PNNs digestion decreases the fluorescence intensity of FosB in PrL. A, Schematic drawing of the area imaged. B, Confocal stack (three confocal planes) of PrL of the mPFC showing the expression of PV, CamkII, and FosB. White arrowheads point to higher magnification microphotographs right of each stack showing the FosB expression in PV and CamkII cells. Scale bar, 25 and 3 μm. C, Graph showing the decrease of the FosB expression in PV cells and CamkII cells in the ChABC animals. ***p < 0.001.

Figure 7.

PNNs digestion alters γ oscillations in PrL during sensory induced cortical activity.
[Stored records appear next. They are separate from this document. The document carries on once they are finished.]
Skeletal Muscle ['T1(81439)'] (ACabbia/tissueModels-distance): Transport, Lysosomal (part 2 of 2)
Organism: an organism or community that the file does not name
29 reactions and 23 genes.
The model file names no subsystems; reactions are grouped by the subsystem or pathway that their identifiers have in BiGG, VMH, KEGG or MetaCyc.

reaction | equation | compartment | EC | gene rule | PMID
(continued) HGNC:863 and HGNC:864) or (HGNC:13527 and HGNC:16832 and HGNC:18264 and HGNC:18266 and HGNC:18303 and HGNC:18481 and HGNC:851 and HGNC:854 and HGNC:855 and HGNC:857 and HGNC:861 and HGNC:862 and HGNC:863) or (HGNC:13527 and HGNC:16832 and HGNC:18264 and HGNC:18266 and HGNC:18303 and HGNC:18481 and HGNC:851 and HGNC:854 and HGNC:855 and HGNC:857 and HGNC:861 and HGNC:863 and HGNC:864) or (HGNC:13527 and HGNC:16832 and HGNC:18264 and HGNC:18266 and HGNC:18303 and HGNC:851 and HGNC:853 and HGNC:855 and HGNC:857 and HGNC:861 and HGNC:862 and HGNC:863 and HGNC:865) or (HGNC:13527 and HGNC:16832 and HGNC:18264 and HGNC:18266 and HGNC:18303 and HGNC:851 and HGNC:853 and HGNC:855 and HGNC:857 and HGNC:861 and HGNC:862 and HGNC:863 and HGNC:866) or (HGNC:13527 and HGNC:16832 and HGNC:18264 and HGNC:18266 and HGNC:18303 and HGNC:851 and HGNC:853 and HGNC:855 and HGNC:857 and HGNC:861 and HGNC:863 and HGNC:864 and HGNC:865) or (HGNC:13527 and HGNC:16832 and HGNC:18264 and HGNC:18266 and HGNC:18303 and HGNC:851 and HGNC:853 and HGNC:855 and HGNC:857 and HGNC:861 and HGNC:863 and HGNC:864 and HGNC:866) or (HGNC:13527 and HGNC:16832 and HGNC:18264 and HGNC:18266 and HGNC:18303 and HGNC:851 and HGNC:854 and HGNC:855 and HGNC:857 and HGNC:861 and HGNC:862 and HGNC:863 and HGNC:865) or (HGNC:13527 and HGNC:16832 and HGNC:18264 and HGNC:18266 and HGNC:18303 and HGNC:851 and HGNC:854 and HGNC:855 and HGNC:857 and HGNC:861 and HGNC:862 and HGNC:863 and HGNC:866) or (HGNC:13527 and HGNC:16832 and HGNC:18264 and HGNC:18266 and HGNC:18303 and HGNC:851 and HGNC:854 and HGNC:855 and HGNC:857 and HGNC:861 and HGNC:863 and HGNC:864 and HGNC:865) or (HGNC:13527 and HGNC:16832 and HGNC:18264 and HGNC:18266 and HGNC:18303 and HGNC:851 and HGNC:854 and HGNC:855 and HGNC:857 and HGNC:861 and HGNC:863 and HGNC:864 and HGNC:866) or (HGNC:13527 and HGNC:16832 and HGNC:18265 and HGNC:18266 and HGNC:18303 and HGNC:18481 and HGNC:851 and HGNC:853 and HGNC:855 and HGNC:856 and HGNC:857 and HGNC:861 and HGNC:863) or (HGNC:13527 and HGNC:16832 and HGNC:18265 and HGNC:18266 and HGNC:18303 and HGNC:18481 and HGNC:851 and HGNC:854 and HGNC:855 and HGNC:856 and HGNC:857 and HGNC:861 and HGNC:863) or (HGNC:13527 and HGNC:16832 and HGNC:18265 and HGNC:18266 and HGNC:18303 and HGNC:851 and HGNC:853 and HGNC:855 and HGNC:856 and HGNC:857 and HGNC:861 and HGNC:863 and HGNC:865) or (HGNC:13527 and HGNC:16832 and HGNC:18265 and HGNC:18266 and HGNC:18303 and HGNC:851 and HGNC:853 and HGNC:855 and HGNC:856 and HGNC:857 and HGNC:861 and HGNC:863 and HGNC:866) or (HGNC:13527 and HGNC:16832 and HGNC:18265 and HGNC:18266 and HGNC:18303 and HGNC:851 and HGNC:854 and HGNC:855 and HGNC:856 and HGNC:857 and HGNC:861 and HGNC:863 and HGNC:865) or (HGNC:13527 and HGNC:16832 and HGNC:18265 and HGNC:18266 and HGNC:18303 and HGNC:851 and HGNC:854 and HGNC:855 and HGNC:856 and HGNC:857 and HGNC:861 and HGNC:863 and HGNC:866) or (HGNC:13527 and HGNC:16832 and HGNC:18266 and HGNC:18303 and HGNC:18481 and HGNC:851 and HGNC:853 and HGNC:855 and HGNC:856 and HGNC:857 and HGNC:861 and HGNC:862 and HGNC:863) or (HGNC:13527 and HGNC:16832 and HGNC:18266 and HGNC:18303 and HGNC:18481 and HGNC:851 and HGNC:853 and HGNC:855 and HGNC:856 and HGNC:857 and HGNC:861 and HGNC:863 and HGNC:864) or (HGNC:13527 and HGNC:16832 and HGNC:18266 and HGNC:18303 and HGNC:18481 and HGNC:851 and HGNC:854 and HGNC:855 and HGNC:856 and HGNC:857 and HGNC:861 and HGNC:862 and HGNC:863) or (HGNC:13527 and HGNC:16832 and HGNC:18266 and HGNC:18303 and HGNC:18481 and HGNC:851 and HGNC:854 and HGNC:855 and HGNC:856 and HGNC:857 and HGNC:861 and HGNC:863 and HGNC:864) or (HGNC:13527 and HGNC:16832 and HGNC:18266 and HGNC:18303 and HGNC:851 and HGNC:853 and HGNC:855 and HGNC:856 and HGNC:857 and HGNC:861 and HGNC:862 and HGNC:863 and HGNC:865) or (HGNC:13527 and HGNC:16832 and HGNC:18266 and HGNC:18303 and HGNC:851 and HGNC:853 and HGNC:855 and HGNC:856 and HGNC:857 and HGNC:861 and HGNC:862 and HGNC:863 and HGNC:866) or (HGNC:13527 and HGNC:16832 and HGNC:18266 and HGNC:18303 and HGNC:851 and HGNC:853 and HGNC:855 and HGNC:856 and HGNC:857 and HGNC:861 and HGNC:863 and HGNC:864 and HGNC:865) or (HGNC:13527 and HGNC:16832 and HGNC:18266 and HGNC:18303 and HGNC:851 and HGNC:853 and HGNC:855 and HGNC:856 and HGNC:857 and HGNC:861 and HGNC:863 and HGNC:864 and HGNC:866) or (HGNC:13527 and HGNC:16832 and HGNC:18266 and HGNC:18303 and HGNC:851 and HGNC:854 and HGNC:855 and HGNC:856 and HGNC:857 and HGNC:861 and HGNC:862 and HGNC:863 and HGNC:865) or (HGNC:13527 and HGNC:16832 and HGNC:18266 and HGNC:18303 and HGNC:851 and HGNC:854 and HGNC:855 and HGNC:856 and HGNC:857 and HGNC:861 and HGNC:862 and HGNC:863 and HGNC:866) or (HGNC:13527 and HGNC:16832 and HGNC:18266 and HGNC:18303 and HGNC:851 and HGNC:854 and HGNC:855 and HGNC:856 and HGNC:857 and HGNC:861 and HGNC:863 and HGNC:864 and HGNC:865) or (HGNC:13527 and HGNC:16832 and HGNC:18266 and HGNC:18303 and HGNC:851 and HGNC:854 and HGNC:855 and HGNC:856 and HGNC:857 and HGNC:861 and HGNC:863 and HGNC:864 and HGNC:866) | -
COAtl: CoA transport in lysosome via diffusion | coenzyme A(4-) [cytoplasm] ⇌ coenzyme A(4-) [lysosome] | several | - | - | -
DPCOAtl: dephospho-CoA transport from lysosome via diffusion | 3'-dephospho-CoA(2-) [lysosome] ⇌ 3'-dephospho-CoA(2-) [cytoplasm] | several | - | - | -
FUCtly: L-fucose efflux from lysosome | L-fucose [lysosome] → L-fucose [cytoplasm] | several | - | - | -
GALGLUSIDEtl: galgluside hs intracellular transport | beta-D-galactosyl-(1->4)-beta-D-glucosyl-(1<->1)-N-acylsphingosine [cytoplasm] ⇌ beta-D-galactosyl-(1->4)-beta-D-glucosyl-(1<->1)-N-acylsphingosine [lysosome] | several | - | - | -
GALSIDEtl: galactocerebroside intracellular transport | N-acyl-beta-D-galactosylsphingosine [cytoplasm] ⇌ N-acyl-beta-D-galactosylsphingosine [lysosome] | several | - | - | -
GALtly: galactose efflux from lysosome | D-galactose [lysosome] → D-galactose [cytoplasm] | several | - | - | -
GLCtly: glucose efflux from lysosome | D-glucopyranose [lysosome] → D-glucopyranose [cytoplasm] | several | - | - | -
GLCURtly: glucuronate transport into lysososme | D-glucuronate [cytoplasm] + H+ [cytoplasm] ⇌ D-glucuronate [lysosome] + H+ [lysosome] | several | - | HGNC:10933 | -
H2Otly: H2O transport, lysosomal | H2O [cytoplasm] ⇌ H2O [lysosome] | several | - | - | -
HAtly: hyaluronan transport, extracellular to lysosome | hyaluronic acid [extracellular space] → hyaluronic acid [lysosome] | several | 3.2.1.35 | - | -
KSII_CORE2tly: keratan sulfate II (core 2) transport, extracellular to lysosome | keratan sulfate II (core 2-linked) [extracellular space] → keratan sulfate II (core 2-linked) [lysosome] | several | - | - | -
KSII_CORE4tly: keratan sulfate II (core 4) transport, extracellular to lysosome | keratan sulfate II (core 4-linked) [extracellular space] → keratan sulfate II (core 4-linked) [lysosome] | several | - | - | -
KSItly: keratan sulfate I transport, extracellular to lysosome | keratan sulfate I [extracellular space] → keratan sulfate I [lysosome] | several | - | - | -
MANtly: mannose efflux from lysosome | D-mannose [lysosome] → D-mannose [cytoplasm] | several | - | - | -
N2M2NMASNtly: n2m2nmasn transport, extracellular to lysosome | N-Acetyl-beta-D-glucosaminyl-1,2-alpha-D-mannosyl-1,3-(N-acetyl-beta-D-glucosaminyl-1,2-alpha-D-mannosyl-1,6)-(N-acetyl-beta-D-glucosaminyl-1,4)-beta-D-mannosyl-1,4-N-acetyl-beta-D-glucosaminyl-R [extracellular space] → N-Acetyl-beta-D-glucosaminyl-1,2-alpha-D-mannosyl-1,3-(N-acetyl-beta-D-glucosaminyl-1,2-alpha-D-mannosyl-1,6)-(N-acetyl-beta-D-glucosaminyl-1,4)-beta-D-mannosyl-1,4-N-acetyl-beta-D-glucosaminyl-R [lysosome] | several | - | - | -
Rtotaltl: fatty acid intracellular transport | fatty acid anion [cytoplasm] ⇌ fatty acid anion [lysosome] | several | - | - | -
S2L2FN2M2MASNtly: s2l2fn2m2masn transport, extracellular to lysosome | PA6 [extracellular space] → PA6 [lysosome] | several | - | - | -
SO4tl: Sulfate transport (lysosome) | sulfate [lysosome] ⇌ sulfate [cytoplasm] | several | - | - | -
SPHINGStl: sphingosine intracellular transport | sphingosine(1+) [cytoplasm] ⇌ sphingosine(1+) [lysosome] | several | - | - | -
UDPACGALtl: udpacgal intracellular transport | UDP-N-acetyl-D-galactosamine(2-) [cytoplasm] ⇌ UDP-N-acetyl-D-galactosamine(2-) [lysosome] | several | - | - | -
UDPtl: udp intracellular transport | UDP(3-) [cytoplasm] ⇌ UDP(3-) [lysosome] | several | - | - | -
r0986: Vesicular transport | linoleate [lysosome] → linoleate [endoplasmic reticulum] | several | - | - | -
r0987: Vesicular transport | linoleate [lysosome] ⇌ linoleate [cytoplasm] | several | - | - | -
r1150: Facilitated diffusion | phosphate [lysosome] → phosphate [cytoplasm] | several | - | - | -
r1299: Vesicular transport | gamma-linolenate [cytoplasm] → gamma-linolenate [lysosome] | several | - | - | -
r1298: Vesicular transport | gamma-linolenate [lysosome] → gamma-linolenate [endoplasmic reticulum] | several | - | - | -
One subsystem of output (mishakula-group/BioEMMA_article), a genome-scale metabolic model of an organism or community that the file does not name: 3 reactions and 9 genes.

1. ATP phosphohydrolase (protein-secreting), EC 7.6.2.2
   H2O + ATP -> Phosphate + H+ + ADP  (cytosol)
   Genes: BJKHBEAE_02041 or BJKHBEAE_00548 or BJKHBEAE_01285 or BJKHBEAE_01399 or BJKHBEAE_01718 or BJKHBEAE_02882 or BJKHBEAE_03914 or BJKHBEAE_03972 or BJKHBEAE_04343
   KEGG R00086; MetaNetX MNXR96131

2. F(1)-ATPase, EC 7.1.2.2
   Phosphate [cytosol] + ADP [cytosol] + 4 H+ [extracellular space] -> H2O [cytosol] + 3 H+ [cytosol] + ATP [cytosol]
   Genes: BJKHBEAE_02041
   MetaNetX MNXR96136

3. ATP synthase (three protons for one ATP), EC 7.1.2.2
   H2O [cytosol] + 2 H+ [cytosol] + ATP [cytosol] -> Phosphate [cytosol] + ADP [cytosol] + 3 H+ [extracellular space]
   Genes: BJKHBEAE_02041

Genes: BJKHBEAE_02041, BJKHBEAE_00548, BJKHBEAE_01285, BJKHBEAE_01399, BJKHBEAE_01718, BJKHBEAE_02882, BJKHBEAE_03914, BJKHBEAE_03972, BJKHBEAE_04343

Subsystem: ATP biosynthesis
- NH4(+) + hydrogen peroxide + 4-ammoniobutanal <-> putrescine + H2O + dioxygen in the intracellular. Putrescine:oxygen oxidoreductase (deaminating) (EC 1.4.3.10, 1.4.3.22, 1.4.3.6), encoded by AS9A_2717 or MetaCyc_GH9R_2749_MONOMER. KEGG R01151.
- H(+) + NH4(+) + 4-acetamidobutanal + hydrogen peroxide <-> H(+) + N-acetylputrescinium + H2O + dioxygen in the intracellular. N-Acetylputrescine:oxygen oxidoreductase(deaminating)(flavin-containing) (EC 1.4.3.4), encoded by AS9A_2292 or AS9A_2924 or MetaCyc_GH9R_2956_MONOMER. KEGG R04025.
- H2O + agmatinium(2+) <-> N-carbamoylputrescinium(1+) + NH4(+) in the intracellular. Agmatine iminohydrolase (EC 3.5.3.12), encoded by AS9A_1344. KEGG R01416.
- H(+) + urea-1-carboxylate + ADP + phosphate <-> urea + ATP + bicarbonate in the intracellular. Urea:carbon-dioxide ligase (ADP-forming) (EC 6.3.4.6), encoded by AS9A_1077. KEGG R00774.
- H2O + L-argininium(1+) <-> L-ornithinium(1+) + urea in the intracellular. L-Arginine amidinohydrolase (EC 3.5.3.1), no gene assigned. KEGG R00551.
- H2O + N(2)-acetyl-L-ornithine zwitterion <-> L-ornithinium(1+) + acetate in the intracellular. N2-Acetyl-L-ornithine amidohydrolase (EC 3.5.1.14, 3.5.1.16), encoded by AS9A_1507 or MetaCyc_GH9R_443_MONOMER. KEGG R00669.
- H2O + creatine zwitterion <-> urea + sarcosine in the intracellular. Creatine amidinohydrolase (EC 3.5.3.3), no gene assigned. KEGG R01566.
- 2 H(+) + NADH(2-) + 4-acetamidobutanoate <-> 4-acetamidobutanal + H2O + NAD(+) in the intracellular. N4-Acetylaminobutanal:NAD+ oxidoreductase (EC 1.2.1.3), encoded by AS9A_2020 or AS9A_2267 or AS9A_2741 or AS9A_4238 or MetaCyc_GH9R_730_MONOMER or MetaCyc_GH9R_1010_MONOMER or MetaCyc_GH9R_1440_MONOMER or MetaCyc_GH9R_2258_MONOMER or MetaCyc_GH9R_2299_MONOMER or MetaCyc_GH9R_2502_MONOMER or MetaCyc_GH9R_2545_MONOMER or MetaCyc_GH9R_2734_MONOMER or MetaCyc_GH9R_2750_MONOMER or MetaCyc_GH9R_2773_MONOMER or MetaCyc_GH9R_3039_MONOMER. KEGG R05050.
- 2 H(+) + NADH(2-) + N-(3-carboxylatopropanoyl)-L-glutamate(3-) <-> N-succinyl-L-glutamic 5-semialdehyde(2-) + H2O + NAD(+) in the intracellular. N-succinyl-L-glutamate 5-semialdehyde:NAD+ oxidoreductase (EC 1.2.1.71), encoded by MetaCyc_GH9R_730_MONOMER or MetaCyc_GH9R_1010_MONOMER or MetaCyc_GH9R_1440_MONOMER or MetaCyc_GH9R_2258_MONOMER or MetaCyc_GH9R_2299_MONOMER or MetaCyc_GH9R_2502_MONOMER or MetaCyc_GH9R_2545_MONOMER or MetaCyc_GH9R_2734_MONOMER or MetaCyc_GH9R_2750_MONOMER or MetaCyc_GH9R_2773_MONOMER or MetaCyc_GH9R_3039_MONOMER. KEGG R05049.
- H(+) + AH2 + (S)-1-pyrroline-5-carboxylate <-> L-proline + an oxidized electron acceptor in the intracellular. L-proline:(acceptor) oxidoreductase (EC 1.5.99.8), encoded by AS9A_1664 or AS9A_4539 or AS9A_0633 or MetaCyc_GH9R_1692_MONOMER or MetaCyc_GH9R_4578_MONOMER. KEGG R01253.
- D-proline zwitterion <-> L-proline in the intracellular. proline racemase (EC 5.1.1.4), no gene assigned. KEGG R01255.
- ATP + N-acetyl-L-glutamate(2-) <-> N-acetyl-L-gamma-glutamyl phosphate(3-) + ADP in the intracellular. ATP:N-acetyl-L-glutamate 5-phosphotransferase (EC 2.7.2.8), encoded by AS9A_1508 or MetaCyc_GH9R_1534_MONOMER. KEGG R02649.
- pyruvate + glyoxylate <-> D-4-hydroxy-2-oxoglutarate in the intracellular. D-4-Hydroxy-2-oxoglutarate glyoxylate-lyase (EC 4.1.1.3, 4.1.2.14, 4.1.3.16), encoded by AS9A_3691. KEGG R00471.
One subsystem of SRR9222117.asm1 (Gibbons-Lab/2021_microbiome_course_data), a genome-scale metabolic model of an organism or community that the file does not name: 6 reactions and 1 gene.
The model file names no subsystems; reactions are grouped by the subsystem or pathway that their identifiers have in BiGG, VMH, KEGG or MetaCyc.

reaction | equation | compartment | EC | gene rule | PMID
Release of biotin across the basolatral membrane | Biotin [cytosol] <=> Biotin [extracellular space] | several | - | k141_157_55 | -
DH23t | 2,3-Dihydroxybenzoate [cytosol] + H+ [cytosol] => 2,3-dihydroxybenzoate [extracellular space] | several | - | - | -
HAMt | Hydroxylamine [extracellular space] => Hydroxylamine [cytosol] | several | - | - | -
IBTOLt | Isobutanol [cytosol] => Isobutanol [extracellular space] | several | - | - | -
Transport of (R)-Pantothenate | (R)-Pantothenate [extracellular space] <=> (R)-Pantothenate [cytosol] | several | - | - | -
Thiamine transprot (passive - red blood cell) | Thiamin [extracellular space] <=> Thiamin [cytosol] | several | - | - | -

Subsystem: Transport of unknown mechanism
AGORA2 Enterococcus faecalis B1734: Alanine and aspartate metabolism
Organism: Enterococcus faecalis B1734
6 reactions and 7 genes.

reaction | equation | compartment | EC | gene rule | PMID
Alanine glyoxylate aminotransferase (irreversible) | L-alanine + glyoxylate → Glycine + Pyruvate | cytosol | 2.6.1.44 | S9K_RS18440 and S9K_RS18440 | -
Alanine Racemase | L-alanine ⇌ D-alanine | cytosol | 5.1.1.1 | 1157351.3.827.peg | -
D-alanine--D-alanine ligase (EC 6.3.2.4) | 2 D-alanine + ATP → ADP + D-Alanyl-D-alanine + proton + hydrogenphosphate | cytosol | 6.3.2.4 | - | -
Argininosuccinate Lyase | N(omega)-(L-Arginino)succinate ⇌ L-arginine + Fumarate | cytosol | 4.3.2.1 | 1157351.3.2214_25.peg | -
L-Asparagine Amidohydrolase / Cyanoamino Acid Metabolism / Nitrogen Metabolism Ec:3.5.1.1 Ec:3.5.1.38 | L-asparagine + Water → L-aspartate + Ammonium | cytosol | 3.5.1.38 | 1157351.3.1130_15.peg | -
Aspartate Transaminase | 2-Oxoglutarate + L-aspartate ⇌ L-glutamate + Oxaloacetate | cytosol | 2.6.1.1 | 1157351.3.155.peg or 1157351.3.2225.peg or 1157351.3.868.peg | -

A, Scheme of experimental design. B, Example of LFP recording in PrL, tail-pinch onset time point is highlighted with a dotted red line. C, Power spectrum of frequencies from 0.5 to 250 Hz in PrL in a representative case where an average of 10 tail-pinch effects is shown (line, power spectra; shaded area, 95% confidence interval). D, Fitting of linear models over the grand average of the γ power spectra for all experiments. E, Box plots of high γ and fast γ oscillations normalized energy in the PrL. F, MI of high γ and fast γ oscillations in the PrL. G, Confocal stack (three planes) on the PrL showing c-Fos expression of PV interneurons and pyramidal neurons after tail-pinch stimulation. White arrowheads point to representative cells. Scale bar, 25 μm. H, Plots showing the fluorescence intensity of c-Fos in PV interneurons and pyramidal neurons. **p < 0.01.